### What is being asked
In the data below, the answer is the run of lines from the line containing "Column: ADVS-12-e03258-s001.xlsx-13-Unnamed_12" through the line containing "Paper: PMC10292669", both included; print it exactly and nothing else.
Supplied records Start Marker
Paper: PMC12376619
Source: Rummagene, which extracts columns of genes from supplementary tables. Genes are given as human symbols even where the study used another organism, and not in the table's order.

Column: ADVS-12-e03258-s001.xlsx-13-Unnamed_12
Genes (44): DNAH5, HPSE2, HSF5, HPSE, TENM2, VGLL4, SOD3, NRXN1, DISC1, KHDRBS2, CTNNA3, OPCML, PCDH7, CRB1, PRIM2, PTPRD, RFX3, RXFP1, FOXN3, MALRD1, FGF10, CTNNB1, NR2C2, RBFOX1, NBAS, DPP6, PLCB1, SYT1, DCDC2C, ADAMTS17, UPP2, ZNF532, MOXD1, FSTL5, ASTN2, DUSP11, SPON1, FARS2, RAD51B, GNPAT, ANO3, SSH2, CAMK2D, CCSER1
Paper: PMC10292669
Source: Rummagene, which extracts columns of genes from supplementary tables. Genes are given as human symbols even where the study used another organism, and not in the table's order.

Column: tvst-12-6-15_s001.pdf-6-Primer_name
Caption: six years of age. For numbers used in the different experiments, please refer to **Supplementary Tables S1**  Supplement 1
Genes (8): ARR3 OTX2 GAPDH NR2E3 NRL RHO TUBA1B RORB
Supplied records End Marker
### Answer section
Column: ADVS-12-e03258-s001.xlsx-13-Unnamed_12
Genes (44): DNAH5, HPSE2, HSF5, HPSE, TENM2, VGLL4, SOD3, NRXN1, DISC1, KHDRBS2, CTNNA3, OPCML, PCDH7, CRB1, PRIM2, PTPRD, RFX3, RXFP1, FOXN3, MALRD1, FGF10, CTNNB1, NR2C2, RBFOX1, NBAS, DPP6, PLCB1, SYT1, DCDC2C, ADAMTS17, UPP2, ZNF532, MOXD1, FSTL5, ASTN2, DUSP11, SPON1, FARS2, RAD51B, GNPAT, ANO3, SSH2, CAMK2D, CCSER1
Paper: PMC10292669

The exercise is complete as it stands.